- [ACTIVITY]
Only the lines from the one containing "- WDR59 (WD repeat domain 59)" through the one containing "- CD4 (CD4 molecule)" should be printed, exactly as they appear below, with both ends included.

**** MATERIAL FOR THIS EXERCISE

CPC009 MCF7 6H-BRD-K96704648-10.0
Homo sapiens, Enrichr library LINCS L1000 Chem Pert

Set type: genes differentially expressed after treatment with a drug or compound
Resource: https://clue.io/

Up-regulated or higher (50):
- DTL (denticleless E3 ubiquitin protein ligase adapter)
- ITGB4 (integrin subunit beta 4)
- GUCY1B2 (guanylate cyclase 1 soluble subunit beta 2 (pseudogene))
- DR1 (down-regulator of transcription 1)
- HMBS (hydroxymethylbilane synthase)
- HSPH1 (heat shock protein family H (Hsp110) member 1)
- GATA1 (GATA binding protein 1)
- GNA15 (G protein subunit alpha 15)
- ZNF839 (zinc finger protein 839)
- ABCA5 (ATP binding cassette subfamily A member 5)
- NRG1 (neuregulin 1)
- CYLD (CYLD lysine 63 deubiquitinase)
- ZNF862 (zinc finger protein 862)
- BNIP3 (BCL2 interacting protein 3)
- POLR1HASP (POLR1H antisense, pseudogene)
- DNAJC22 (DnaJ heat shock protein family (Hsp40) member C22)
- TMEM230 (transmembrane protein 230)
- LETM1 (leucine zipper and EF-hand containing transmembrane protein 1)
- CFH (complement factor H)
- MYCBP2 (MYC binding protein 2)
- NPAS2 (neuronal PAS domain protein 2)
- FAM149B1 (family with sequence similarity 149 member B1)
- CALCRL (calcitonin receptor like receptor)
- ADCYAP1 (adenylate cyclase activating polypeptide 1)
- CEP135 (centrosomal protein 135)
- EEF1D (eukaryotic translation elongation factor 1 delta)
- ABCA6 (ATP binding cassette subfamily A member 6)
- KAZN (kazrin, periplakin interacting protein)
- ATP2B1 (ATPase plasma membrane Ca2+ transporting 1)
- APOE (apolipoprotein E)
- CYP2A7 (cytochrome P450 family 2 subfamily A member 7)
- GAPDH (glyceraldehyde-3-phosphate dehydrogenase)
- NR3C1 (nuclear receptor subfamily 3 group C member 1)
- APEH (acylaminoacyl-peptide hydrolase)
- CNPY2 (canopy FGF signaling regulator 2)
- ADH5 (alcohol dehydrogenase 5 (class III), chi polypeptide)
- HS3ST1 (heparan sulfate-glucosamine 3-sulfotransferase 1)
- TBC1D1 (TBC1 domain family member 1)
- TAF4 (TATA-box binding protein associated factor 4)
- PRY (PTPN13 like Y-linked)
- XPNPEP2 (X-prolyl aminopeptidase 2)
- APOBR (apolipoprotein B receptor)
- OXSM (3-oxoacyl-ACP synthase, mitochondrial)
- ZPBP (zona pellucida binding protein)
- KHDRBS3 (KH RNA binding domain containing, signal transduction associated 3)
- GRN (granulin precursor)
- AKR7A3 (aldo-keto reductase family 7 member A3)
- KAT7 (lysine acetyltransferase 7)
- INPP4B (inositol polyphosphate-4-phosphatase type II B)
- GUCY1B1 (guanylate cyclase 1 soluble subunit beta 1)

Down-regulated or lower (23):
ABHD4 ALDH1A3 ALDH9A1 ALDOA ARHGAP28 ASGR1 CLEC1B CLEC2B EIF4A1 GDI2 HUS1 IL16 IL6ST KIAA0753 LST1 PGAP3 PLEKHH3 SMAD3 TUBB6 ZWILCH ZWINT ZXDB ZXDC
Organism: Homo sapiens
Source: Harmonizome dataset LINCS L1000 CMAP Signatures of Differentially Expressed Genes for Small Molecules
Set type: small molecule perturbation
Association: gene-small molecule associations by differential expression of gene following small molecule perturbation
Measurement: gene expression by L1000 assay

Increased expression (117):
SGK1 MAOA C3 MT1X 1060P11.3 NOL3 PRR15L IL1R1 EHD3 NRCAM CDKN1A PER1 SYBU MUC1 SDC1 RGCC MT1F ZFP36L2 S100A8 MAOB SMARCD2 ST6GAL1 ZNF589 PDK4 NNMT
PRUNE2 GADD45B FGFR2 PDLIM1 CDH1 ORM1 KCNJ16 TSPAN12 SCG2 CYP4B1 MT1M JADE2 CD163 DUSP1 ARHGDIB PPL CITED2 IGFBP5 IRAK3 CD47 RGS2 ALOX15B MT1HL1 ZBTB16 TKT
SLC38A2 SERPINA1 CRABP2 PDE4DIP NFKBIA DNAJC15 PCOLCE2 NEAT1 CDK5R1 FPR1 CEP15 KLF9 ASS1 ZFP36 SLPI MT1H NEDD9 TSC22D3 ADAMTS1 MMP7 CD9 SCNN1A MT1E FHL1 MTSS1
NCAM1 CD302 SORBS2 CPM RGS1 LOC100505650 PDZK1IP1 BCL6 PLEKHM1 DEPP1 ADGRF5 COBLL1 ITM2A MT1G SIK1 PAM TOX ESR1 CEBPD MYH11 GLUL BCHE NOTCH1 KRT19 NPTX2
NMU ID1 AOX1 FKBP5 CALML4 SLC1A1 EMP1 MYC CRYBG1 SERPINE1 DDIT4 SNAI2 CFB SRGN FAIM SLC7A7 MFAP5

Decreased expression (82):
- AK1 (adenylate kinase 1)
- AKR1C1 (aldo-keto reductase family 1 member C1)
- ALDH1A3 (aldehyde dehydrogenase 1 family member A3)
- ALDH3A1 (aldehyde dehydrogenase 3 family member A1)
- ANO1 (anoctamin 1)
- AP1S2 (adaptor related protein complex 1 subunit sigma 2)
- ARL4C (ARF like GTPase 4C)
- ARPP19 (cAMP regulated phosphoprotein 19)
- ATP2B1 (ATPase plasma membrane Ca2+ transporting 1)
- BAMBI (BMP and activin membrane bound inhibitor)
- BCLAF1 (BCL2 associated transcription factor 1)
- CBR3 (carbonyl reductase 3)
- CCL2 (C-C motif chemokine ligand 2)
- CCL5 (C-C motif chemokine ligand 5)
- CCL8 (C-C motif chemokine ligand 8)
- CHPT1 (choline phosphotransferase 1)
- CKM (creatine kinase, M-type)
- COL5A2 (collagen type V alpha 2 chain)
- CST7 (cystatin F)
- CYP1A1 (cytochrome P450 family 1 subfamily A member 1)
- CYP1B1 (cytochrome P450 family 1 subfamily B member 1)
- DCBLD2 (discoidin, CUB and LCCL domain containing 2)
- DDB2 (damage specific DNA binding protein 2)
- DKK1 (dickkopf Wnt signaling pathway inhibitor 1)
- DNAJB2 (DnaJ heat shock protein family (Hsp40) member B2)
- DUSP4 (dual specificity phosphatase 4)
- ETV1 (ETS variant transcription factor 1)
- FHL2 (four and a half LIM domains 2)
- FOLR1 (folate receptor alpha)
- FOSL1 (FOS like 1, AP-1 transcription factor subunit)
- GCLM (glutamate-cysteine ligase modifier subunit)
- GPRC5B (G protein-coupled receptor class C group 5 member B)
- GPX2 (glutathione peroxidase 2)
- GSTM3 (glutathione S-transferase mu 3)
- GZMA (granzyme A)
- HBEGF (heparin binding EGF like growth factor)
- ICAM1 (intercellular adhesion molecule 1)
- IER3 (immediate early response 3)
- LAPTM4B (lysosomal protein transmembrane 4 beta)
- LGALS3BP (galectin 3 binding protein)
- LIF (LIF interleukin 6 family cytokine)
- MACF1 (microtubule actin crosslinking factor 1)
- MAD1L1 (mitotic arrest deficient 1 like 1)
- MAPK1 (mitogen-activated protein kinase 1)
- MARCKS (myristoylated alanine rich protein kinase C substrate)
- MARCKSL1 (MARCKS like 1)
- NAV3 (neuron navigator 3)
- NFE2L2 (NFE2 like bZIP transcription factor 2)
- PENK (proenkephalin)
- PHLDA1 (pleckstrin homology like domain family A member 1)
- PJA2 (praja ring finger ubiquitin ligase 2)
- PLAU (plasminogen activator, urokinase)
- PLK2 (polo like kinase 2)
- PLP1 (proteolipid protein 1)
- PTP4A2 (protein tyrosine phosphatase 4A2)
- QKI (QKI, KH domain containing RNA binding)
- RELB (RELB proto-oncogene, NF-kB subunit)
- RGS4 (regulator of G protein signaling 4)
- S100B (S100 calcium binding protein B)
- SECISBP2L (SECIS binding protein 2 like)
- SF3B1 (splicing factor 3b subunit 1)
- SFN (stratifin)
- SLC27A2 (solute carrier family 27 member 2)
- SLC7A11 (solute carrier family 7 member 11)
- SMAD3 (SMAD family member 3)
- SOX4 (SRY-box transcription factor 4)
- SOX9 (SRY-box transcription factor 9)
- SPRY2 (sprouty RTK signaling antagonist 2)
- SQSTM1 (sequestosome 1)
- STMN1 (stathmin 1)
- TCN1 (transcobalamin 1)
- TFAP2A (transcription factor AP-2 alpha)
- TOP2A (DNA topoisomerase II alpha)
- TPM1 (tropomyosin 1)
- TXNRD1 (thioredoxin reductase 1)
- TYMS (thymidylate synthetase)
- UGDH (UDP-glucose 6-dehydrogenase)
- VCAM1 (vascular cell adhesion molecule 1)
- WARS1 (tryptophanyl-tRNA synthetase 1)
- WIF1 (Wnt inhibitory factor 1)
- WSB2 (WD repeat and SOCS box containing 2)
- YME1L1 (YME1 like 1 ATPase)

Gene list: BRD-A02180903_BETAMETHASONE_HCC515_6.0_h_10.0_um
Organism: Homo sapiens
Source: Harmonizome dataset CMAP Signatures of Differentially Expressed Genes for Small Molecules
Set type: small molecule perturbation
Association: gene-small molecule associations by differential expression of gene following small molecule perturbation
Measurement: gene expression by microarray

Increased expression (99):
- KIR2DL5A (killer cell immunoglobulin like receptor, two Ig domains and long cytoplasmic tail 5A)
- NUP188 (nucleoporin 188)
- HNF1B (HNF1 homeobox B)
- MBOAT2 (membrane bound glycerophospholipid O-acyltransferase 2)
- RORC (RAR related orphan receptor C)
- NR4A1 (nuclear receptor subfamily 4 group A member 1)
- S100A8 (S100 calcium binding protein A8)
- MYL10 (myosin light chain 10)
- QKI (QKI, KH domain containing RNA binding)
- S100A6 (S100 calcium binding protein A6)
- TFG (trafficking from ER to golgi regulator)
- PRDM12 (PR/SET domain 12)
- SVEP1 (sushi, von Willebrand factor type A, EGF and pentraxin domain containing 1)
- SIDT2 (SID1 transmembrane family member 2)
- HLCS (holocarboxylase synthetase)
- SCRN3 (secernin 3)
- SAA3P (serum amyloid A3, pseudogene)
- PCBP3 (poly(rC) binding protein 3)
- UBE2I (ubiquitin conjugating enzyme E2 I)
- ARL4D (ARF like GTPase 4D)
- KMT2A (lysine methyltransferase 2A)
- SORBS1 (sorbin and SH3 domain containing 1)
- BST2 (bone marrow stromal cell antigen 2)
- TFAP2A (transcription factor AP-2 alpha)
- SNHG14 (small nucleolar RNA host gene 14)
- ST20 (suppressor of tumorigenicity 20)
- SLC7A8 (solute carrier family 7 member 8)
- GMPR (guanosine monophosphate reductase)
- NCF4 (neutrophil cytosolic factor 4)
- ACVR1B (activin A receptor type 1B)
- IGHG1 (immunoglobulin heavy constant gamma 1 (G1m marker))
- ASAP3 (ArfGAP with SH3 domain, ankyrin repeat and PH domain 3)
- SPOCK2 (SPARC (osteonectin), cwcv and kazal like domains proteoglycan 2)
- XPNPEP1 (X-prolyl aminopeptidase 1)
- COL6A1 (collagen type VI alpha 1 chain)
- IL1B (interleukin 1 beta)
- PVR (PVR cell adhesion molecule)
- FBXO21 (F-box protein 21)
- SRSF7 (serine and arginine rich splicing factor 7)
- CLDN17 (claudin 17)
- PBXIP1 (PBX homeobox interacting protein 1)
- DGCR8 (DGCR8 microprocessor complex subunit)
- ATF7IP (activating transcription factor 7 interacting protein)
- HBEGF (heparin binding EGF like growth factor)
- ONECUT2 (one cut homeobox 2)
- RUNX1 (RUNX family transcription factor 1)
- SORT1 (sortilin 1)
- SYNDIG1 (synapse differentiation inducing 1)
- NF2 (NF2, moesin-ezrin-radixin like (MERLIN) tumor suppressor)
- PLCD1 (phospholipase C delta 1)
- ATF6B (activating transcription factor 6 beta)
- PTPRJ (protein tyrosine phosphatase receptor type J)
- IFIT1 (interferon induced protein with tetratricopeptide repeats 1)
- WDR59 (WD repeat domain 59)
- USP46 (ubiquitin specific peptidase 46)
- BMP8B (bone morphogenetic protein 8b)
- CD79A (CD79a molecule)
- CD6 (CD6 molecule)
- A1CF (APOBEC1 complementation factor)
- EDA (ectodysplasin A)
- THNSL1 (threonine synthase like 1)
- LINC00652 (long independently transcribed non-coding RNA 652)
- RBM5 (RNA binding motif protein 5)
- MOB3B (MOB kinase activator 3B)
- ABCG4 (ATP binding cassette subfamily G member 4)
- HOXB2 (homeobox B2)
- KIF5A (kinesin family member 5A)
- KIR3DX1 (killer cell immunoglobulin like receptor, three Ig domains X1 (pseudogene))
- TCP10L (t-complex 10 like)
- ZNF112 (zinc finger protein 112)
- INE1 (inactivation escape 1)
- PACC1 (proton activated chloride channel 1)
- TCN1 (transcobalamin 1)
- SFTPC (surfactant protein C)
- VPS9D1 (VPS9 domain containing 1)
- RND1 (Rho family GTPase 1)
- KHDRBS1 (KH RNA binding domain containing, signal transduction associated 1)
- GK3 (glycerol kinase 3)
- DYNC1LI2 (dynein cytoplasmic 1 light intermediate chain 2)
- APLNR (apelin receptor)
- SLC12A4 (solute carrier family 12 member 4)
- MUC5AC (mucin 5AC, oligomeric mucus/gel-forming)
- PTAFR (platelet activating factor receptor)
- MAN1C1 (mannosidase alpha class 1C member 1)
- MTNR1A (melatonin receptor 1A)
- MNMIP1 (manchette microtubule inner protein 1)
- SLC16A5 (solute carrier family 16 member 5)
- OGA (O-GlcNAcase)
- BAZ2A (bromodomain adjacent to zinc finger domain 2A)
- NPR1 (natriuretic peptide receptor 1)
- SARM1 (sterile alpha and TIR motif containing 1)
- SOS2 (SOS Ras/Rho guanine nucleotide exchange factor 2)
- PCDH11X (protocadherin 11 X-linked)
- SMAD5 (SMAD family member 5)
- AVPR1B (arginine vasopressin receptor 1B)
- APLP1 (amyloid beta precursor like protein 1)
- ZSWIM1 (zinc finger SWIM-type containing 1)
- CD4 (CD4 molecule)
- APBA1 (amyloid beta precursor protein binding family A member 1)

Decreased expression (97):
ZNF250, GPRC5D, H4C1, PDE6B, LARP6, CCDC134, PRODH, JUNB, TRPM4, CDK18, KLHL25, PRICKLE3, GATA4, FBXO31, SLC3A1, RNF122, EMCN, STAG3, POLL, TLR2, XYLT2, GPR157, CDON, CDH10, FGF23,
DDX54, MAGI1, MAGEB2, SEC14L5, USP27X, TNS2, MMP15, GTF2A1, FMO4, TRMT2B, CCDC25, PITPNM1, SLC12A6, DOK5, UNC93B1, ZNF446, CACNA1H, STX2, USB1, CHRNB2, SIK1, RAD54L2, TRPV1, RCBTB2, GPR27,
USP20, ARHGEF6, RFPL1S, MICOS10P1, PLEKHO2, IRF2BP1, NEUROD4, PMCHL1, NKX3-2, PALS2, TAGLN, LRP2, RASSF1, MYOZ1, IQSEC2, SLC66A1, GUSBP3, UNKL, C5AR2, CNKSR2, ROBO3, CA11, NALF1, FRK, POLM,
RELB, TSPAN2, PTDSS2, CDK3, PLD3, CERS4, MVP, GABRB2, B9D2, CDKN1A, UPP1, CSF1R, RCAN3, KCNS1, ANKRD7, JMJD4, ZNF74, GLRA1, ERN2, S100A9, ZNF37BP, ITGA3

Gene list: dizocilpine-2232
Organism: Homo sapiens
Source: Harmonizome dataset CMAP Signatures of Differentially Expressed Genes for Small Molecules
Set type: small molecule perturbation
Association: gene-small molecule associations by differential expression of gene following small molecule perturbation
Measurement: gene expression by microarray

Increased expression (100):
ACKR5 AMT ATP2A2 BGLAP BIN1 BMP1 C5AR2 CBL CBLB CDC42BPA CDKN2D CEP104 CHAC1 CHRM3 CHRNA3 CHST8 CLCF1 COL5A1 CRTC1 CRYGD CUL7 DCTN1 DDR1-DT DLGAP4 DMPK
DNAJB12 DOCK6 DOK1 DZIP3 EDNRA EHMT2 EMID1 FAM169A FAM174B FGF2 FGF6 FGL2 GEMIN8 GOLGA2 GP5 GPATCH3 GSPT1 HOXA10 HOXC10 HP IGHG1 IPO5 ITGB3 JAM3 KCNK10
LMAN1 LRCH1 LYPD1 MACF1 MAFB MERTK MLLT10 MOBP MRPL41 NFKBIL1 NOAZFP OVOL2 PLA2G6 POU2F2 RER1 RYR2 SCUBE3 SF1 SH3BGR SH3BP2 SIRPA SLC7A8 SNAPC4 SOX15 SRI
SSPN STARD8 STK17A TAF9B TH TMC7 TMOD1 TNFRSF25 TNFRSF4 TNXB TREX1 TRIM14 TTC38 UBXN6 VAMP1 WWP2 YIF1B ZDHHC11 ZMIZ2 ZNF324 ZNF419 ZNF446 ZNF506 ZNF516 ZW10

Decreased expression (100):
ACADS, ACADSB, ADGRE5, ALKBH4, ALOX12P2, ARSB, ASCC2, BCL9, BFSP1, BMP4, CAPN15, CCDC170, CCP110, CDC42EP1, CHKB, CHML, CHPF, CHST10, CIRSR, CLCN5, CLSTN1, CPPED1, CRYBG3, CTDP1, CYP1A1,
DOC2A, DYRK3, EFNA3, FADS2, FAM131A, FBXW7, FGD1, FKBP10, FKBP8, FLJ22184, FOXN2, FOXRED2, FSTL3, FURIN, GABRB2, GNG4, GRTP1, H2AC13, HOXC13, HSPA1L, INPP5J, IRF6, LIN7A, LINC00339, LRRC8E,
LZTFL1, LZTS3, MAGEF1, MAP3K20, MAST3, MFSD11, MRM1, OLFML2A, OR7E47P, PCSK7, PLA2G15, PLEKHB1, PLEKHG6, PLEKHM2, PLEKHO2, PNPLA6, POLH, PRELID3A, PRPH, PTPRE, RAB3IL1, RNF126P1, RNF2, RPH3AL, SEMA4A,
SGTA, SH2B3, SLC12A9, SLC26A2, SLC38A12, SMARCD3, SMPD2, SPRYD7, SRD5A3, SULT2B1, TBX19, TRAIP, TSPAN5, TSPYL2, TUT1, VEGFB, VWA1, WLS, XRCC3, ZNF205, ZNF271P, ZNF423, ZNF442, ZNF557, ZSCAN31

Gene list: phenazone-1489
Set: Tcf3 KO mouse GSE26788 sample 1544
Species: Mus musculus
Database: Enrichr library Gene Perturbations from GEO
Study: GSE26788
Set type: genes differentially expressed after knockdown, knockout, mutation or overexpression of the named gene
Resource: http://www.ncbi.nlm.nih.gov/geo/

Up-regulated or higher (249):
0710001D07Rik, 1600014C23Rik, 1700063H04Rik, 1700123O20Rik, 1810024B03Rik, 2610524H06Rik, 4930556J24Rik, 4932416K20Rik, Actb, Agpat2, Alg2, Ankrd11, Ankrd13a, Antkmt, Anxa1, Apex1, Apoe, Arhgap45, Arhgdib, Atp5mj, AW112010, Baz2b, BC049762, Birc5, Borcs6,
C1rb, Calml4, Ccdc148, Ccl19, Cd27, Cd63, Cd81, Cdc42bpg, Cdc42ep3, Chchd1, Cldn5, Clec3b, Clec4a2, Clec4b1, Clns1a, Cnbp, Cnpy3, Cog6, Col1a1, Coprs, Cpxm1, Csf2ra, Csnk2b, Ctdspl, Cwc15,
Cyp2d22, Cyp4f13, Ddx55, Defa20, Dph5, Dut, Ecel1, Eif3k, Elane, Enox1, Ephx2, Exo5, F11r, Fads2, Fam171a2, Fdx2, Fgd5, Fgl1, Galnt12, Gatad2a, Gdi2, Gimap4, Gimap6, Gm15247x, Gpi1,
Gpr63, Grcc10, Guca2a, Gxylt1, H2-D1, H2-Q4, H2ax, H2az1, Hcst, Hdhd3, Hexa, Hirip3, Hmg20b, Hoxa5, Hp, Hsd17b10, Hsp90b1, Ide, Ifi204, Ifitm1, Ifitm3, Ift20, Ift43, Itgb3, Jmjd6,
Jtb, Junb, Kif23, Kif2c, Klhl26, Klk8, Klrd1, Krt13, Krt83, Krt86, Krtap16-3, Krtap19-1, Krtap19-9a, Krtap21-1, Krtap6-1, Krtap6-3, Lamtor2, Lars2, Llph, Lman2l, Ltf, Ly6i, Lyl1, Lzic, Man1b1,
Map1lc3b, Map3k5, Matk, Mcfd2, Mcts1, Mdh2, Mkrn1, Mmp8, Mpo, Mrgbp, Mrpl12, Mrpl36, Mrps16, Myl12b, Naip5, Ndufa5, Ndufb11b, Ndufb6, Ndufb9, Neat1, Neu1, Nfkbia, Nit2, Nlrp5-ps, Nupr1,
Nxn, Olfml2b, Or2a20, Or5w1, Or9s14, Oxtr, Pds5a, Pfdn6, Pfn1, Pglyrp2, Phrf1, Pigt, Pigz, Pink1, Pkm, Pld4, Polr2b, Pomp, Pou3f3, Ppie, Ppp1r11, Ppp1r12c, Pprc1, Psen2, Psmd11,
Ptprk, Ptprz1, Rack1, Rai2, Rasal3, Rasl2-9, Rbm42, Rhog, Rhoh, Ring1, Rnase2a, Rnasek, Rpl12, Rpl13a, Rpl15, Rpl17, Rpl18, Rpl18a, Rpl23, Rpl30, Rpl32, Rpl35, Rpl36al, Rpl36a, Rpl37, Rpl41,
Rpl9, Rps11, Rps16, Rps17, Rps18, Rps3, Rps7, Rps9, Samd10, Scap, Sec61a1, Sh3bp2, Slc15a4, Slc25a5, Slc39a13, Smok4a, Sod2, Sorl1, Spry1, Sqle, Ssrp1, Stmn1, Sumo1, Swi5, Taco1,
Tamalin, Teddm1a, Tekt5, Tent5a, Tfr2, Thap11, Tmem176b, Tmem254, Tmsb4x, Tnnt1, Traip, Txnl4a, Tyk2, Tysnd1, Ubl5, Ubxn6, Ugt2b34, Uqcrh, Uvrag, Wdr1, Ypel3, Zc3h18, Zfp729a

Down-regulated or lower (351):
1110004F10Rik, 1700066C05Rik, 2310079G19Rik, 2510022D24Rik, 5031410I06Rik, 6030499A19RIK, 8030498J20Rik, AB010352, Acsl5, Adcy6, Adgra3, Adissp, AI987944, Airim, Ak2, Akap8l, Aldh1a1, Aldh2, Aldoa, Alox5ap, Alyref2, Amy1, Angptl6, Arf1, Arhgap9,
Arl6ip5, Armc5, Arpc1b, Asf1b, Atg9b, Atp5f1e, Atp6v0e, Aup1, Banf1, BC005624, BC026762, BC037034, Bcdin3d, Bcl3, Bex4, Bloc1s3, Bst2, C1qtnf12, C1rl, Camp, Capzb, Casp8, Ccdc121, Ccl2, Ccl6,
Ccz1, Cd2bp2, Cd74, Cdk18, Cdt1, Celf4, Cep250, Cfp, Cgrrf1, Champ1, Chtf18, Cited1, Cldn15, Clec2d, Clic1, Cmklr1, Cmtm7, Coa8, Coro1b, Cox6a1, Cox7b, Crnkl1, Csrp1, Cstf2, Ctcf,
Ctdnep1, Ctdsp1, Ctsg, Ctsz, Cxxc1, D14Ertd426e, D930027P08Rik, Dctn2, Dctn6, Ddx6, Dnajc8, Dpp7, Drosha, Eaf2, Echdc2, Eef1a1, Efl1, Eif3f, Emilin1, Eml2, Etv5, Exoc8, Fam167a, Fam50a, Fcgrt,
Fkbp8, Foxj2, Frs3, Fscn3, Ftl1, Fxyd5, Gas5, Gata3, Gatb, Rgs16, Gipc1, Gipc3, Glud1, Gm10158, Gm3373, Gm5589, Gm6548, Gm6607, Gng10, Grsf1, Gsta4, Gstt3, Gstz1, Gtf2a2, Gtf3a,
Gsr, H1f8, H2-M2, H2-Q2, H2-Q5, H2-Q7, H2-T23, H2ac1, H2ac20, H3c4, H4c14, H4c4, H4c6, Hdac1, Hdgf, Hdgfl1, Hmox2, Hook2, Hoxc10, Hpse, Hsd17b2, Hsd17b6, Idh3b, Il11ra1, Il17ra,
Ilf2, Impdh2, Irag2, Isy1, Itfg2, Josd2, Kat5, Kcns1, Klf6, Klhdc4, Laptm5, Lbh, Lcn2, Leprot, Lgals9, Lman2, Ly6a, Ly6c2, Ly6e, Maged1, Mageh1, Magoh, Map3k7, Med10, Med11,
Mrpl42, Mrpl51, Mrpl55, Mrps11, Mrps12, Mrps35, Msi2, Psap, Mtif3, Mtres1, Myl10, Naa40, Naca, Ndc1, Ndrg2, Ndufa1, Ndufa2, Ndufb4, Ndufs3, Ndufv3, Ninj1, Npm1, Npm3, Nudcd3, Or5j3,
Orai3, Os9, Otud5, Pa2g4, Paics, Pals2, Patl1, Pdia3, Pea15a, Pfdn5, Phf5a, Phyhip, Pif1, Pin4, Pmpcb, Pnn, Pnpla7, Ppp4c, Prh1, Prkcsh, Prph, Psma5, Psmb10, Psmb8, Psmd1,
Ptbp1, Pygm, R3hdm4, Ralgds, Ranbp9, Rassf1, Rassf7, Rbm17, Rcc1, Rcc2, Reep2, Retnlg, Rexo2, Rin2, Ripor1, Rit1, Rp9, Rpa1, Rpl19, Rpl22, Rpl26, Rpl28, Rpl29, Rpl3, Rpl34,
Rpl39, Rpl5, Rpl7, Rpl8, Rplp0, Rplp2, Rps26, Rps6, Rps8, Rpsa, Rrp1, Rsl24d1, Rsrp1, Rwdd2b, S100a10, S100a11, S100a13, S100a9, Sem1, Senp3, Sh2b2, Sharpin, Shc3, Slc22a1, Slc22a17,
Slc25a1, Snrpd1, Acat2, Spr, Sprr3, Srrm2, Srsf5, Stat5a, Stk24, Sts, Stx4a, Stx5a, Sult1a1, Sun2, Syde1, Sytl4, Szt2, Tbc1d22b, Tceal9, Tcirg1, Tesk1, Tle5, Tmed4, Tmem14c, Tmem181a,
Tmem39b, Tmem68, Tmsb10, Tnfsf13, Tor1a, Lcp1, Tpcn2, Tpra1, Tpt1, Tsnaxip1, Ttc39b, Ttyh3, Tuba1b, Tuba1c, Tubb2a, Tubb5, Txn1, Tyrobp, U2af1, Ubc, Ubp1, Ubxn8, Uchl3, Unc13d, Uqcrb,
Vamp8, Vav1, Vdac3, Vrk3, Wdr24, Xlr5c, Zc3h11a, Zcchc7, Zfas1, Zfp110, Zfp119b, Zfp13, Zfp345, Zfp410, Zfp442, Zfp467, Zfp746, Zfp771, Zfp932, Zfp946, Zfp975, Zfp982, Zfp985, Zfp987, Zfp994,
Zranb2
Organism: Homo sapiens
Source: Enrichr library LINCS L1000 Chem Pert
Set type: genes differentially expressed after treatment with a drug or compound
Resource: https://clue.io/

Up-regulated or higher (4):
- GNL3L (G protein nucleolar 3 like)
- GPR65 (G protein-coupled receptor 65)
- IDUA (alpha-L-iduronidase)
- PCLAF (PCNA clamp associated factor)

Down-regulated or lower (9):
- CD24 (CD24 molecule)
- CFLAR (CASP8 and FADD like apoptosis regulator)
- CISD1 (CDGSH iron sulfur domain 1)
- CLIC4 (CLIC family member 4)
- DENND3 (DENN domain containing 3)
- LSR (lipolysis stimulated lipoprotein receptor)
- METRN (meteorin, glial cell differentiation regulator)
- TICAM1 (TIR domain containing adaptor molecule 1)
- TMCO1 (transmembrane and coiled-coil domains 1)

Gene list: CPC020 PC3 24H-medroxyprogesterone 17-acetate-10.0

********

- [RESPONSE FOR THIS EXERCISE]
- WDR59 (WD repeat domain 59)
- USP46 (ubiquitin specific peptidase 46)
- BMP8B (bone morphogenetic protein 8b)
- CD79A (CD79a molecule)
- CD6 (CD6 molecule)
- A1CF (APOBEC1 complementation factor)
- EDA (ectodysplasin A)
- THNSL1 (threonine synthase like 1)
- LINC00652 (long independently transcribed non-coding RNA 652)
- RBM5 (RNA binding motif protein 5)
- MOB3B (MOB kinase activator 3B)
- ABCG4 (ATP binding cassette subfamily G member 4)
- HOXB2 (homeobox B2)
- KIF5A (kinesin family member 5A)
- KIR3DX1 (killer cell immunoglobulin like receptor, three Ig domains X1 (pseudogene))
- TCP10L (t-complex 10 like)
- ZNF112 (zinc finger protein 112)
- INE1 (inactivation escape 1)
- PACC1 (proton activated chloride channel 1)
- TCN1 (transcobalamin 1)
- SFTPC (surfactant protein C)
- VPS9D1 (VPS9 domain containing 1)
- RND1 (Rho family GTPase 1)
- KHDRBS1 (KH RNA binding domain containing, signal transduction associated 1)
- GK3 (glycerol kinase 3)
- DYNC1LI2 (dynein cytoplasmic 1 light intermediate chain 2)
- APLNR (apelin receptor)
- SLC12A4 (solute carrier family 12 member 4)
- MUC5AC (mucin 5AC, oligomeric mucus/gel-forming)
- PTAFR (platelet activating factor receptor)
- MAN1C1 (mannosidase alpha class 1C member 1)
- MTNR1A (melatonin receptor 1A)
- MNMIP1 (manchette microtubule inner protein 1)
- SLC16A5 (solute carrier family 16 member 5)
- OGA (O-GlcNAcase)
- BAZ2A (bromodomain adjacent to zinc finger domain 2A)
- NPR1 (natriuretic peptide receptor 1)
- SARM1 (sterile alpha and TIR motif containing 1)
- SOS2 (SOS Ras/Rho guanine nucleotide exchange factor 2)
- PCDH11X (protocadherin 11 X-linked)
- SMAD5 (SMAD family member 5)
- AVPR1B (arginine vasopressin receptor 1B)
- APLP1 (amyloid beta precursor like protein 1)
- ZSWIM1 (zinc finger SWIM-type containing 1)
- CD4 (CD4 molecule)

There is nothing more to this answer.